## DIRECTIONS
Using the records below, give again exactly the lines from the line that contains "- ADRA2C (adrenoceptor" through the line that contains "- ADRA1A (adrenoceptor", both ends included, and only those.

## PROVIDED RECORDS
Gene set: srp68
Organism: Homo sapiens
Source: Harmonizome dataset GeneRIF Biological Term Annotations
Set type: biological term
Association: gene-biological term associations from literature-supported statements describing functions of genes
Measurement: association by literature curation
signal recognition particle 68kDa. This gene encodes a subunit of the signal recognition particle (SRP). The SRP is a ribonucleoprotein complex that transports secreted and membrane proteins to the endoplasmic reticulum for processing. The complex includes a 7S RNA and six protein subunits. The encoded protein is the 68kDa component of the SRP, and forms a heterodimer with the 72kDa subunit that is required for SRP function. Alternatively spliced transcript variants encoding multiple isoforms have been observed for this gene, and three pseudogenes of this gene are located within the Smith-Magenis syndrome region on chromosome 17. [provided by RefSeq, May 2012] (NCBI Entrez Gene Database, 6730)

Genes (2):
SRP72, SRP68
Compound: LABETALOL
Species: Homo sapiens
Database: Probes & Drugs

Targets (28):
- ADRA2C (adrenoceptor alpha 2C): biochemical pActivity 7.44
- ADRA1D (adrenoceptor alpha 1D): biochemical pActivity 7.44
- ADRA2B (adrenoceptor alpha 2B): biochemical pActivity 7.44
- ADRB1 (adrenoceptor beta 1): biochemical pActivity 8.2
- ADRB3 (adrenoceptor beta 3): biochemical pActivity 8.2
- HTR2B (5-hydroxytryptamine receptor 2B): cellular pActivity 5.62
- SLC6A2 (solute carrier family 6 member 2): biochemical pActivity 5.39; cellular pActivity 5.48
- ZMPSTE24 (zinc metallopeptidase STE24): biochemical pActivity 5.11
- ADRA1A (adrenoceptor alpha 1A): biochemical pActivity 7.44
- SMN1 (survival of motor neuron 1, telomeric): biochemical pActivity 5.25
- SIGMAR1 (sigma receptor chaperone 1): cellular pActivity 5.93
- RCE1 (Ras converting CAAX endopeptidase 1): biochemical pActivity 4.82
- ADRA2A (adrenoceptor alpha 2A): biochemical pActivity 7.44
- SLC6A3 (solute carrier family 6 member 3): biochemical pActivity 5.65; cellular pActivity 5.84
- LMNA (lamin A/C): biochemical pActivity 6.4
- SLC6A4 (solute carrier family 6 member 4): biochemical pActivity 4.62
- HSD17B10 (hydroxysteroid 17-beta dehydrogenase 10): biochemical pActivity 4.6
- ADRB2 (adrenoceptor beta 2): biochemical pActivity 8.2
- HPGD (15-hydroxyprostaglandin dehydrogenase): biochemical pActivity 4.5
- HTR1B (5-hydroxytryptamine receptor 1B): biochemical pActivity 5.7
- HTR1A (5-hydroxytryptamine receptor 1A): biochemical pActivity 6.98; cellular pActivity 6.53
- KDM4E (lysine demethylase 4E): biochemical pActivity 4.55
- CYP2D6 (cytochrome P450 family 2 subfamily D member 6 (gene/pseudogene)): cellular pActivity 6.1
- OPRM1 (opioid receptor mu 1): biochemical pActivity 5.62
- DRD3 (dopamine receptor D3): biochemical pActivity 5.23
- ADRA1B (adrenoceptor alpha 1B): biochemical pActivity 7.44
- ALDH1A1 (aldehyde dehydrogenase 1 family member A1): biochemical pActivity 4.5
- GAA (alpha glucosidase): biochemical pActivity 5.75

## REPLY TO THE TASK
- ADRA2C (adrenoceptor alpha 2C): biochemical pActivity 7.44
- ADRA1D (adrenoceptor alpha 1D): biochemical pActivity 7.44
- ADRA2B (adrenoceptor alpha 2B): biochemical pActivity 7.44
- ADRB1 (adrenoceptor beta 1): biochemical pActivity 8.2
- ADRB3 (adrenoceptor beta 3): biochemical pActivity 8.2
- HTR2B (5-hydroxytryptamine receptor 2B): cellular pActivity 5.62
- SLC6A2 (solute carrier family 6 member 2): biochemical pActivity 5.39; cellular pActivity 5.48
- ZMPSTE24 (zinc metallopeptidase STE24): biochemical pActivity 5.11
- ADRA1A (adrenoceptor alpha 1A): biochemical pActivity 7.44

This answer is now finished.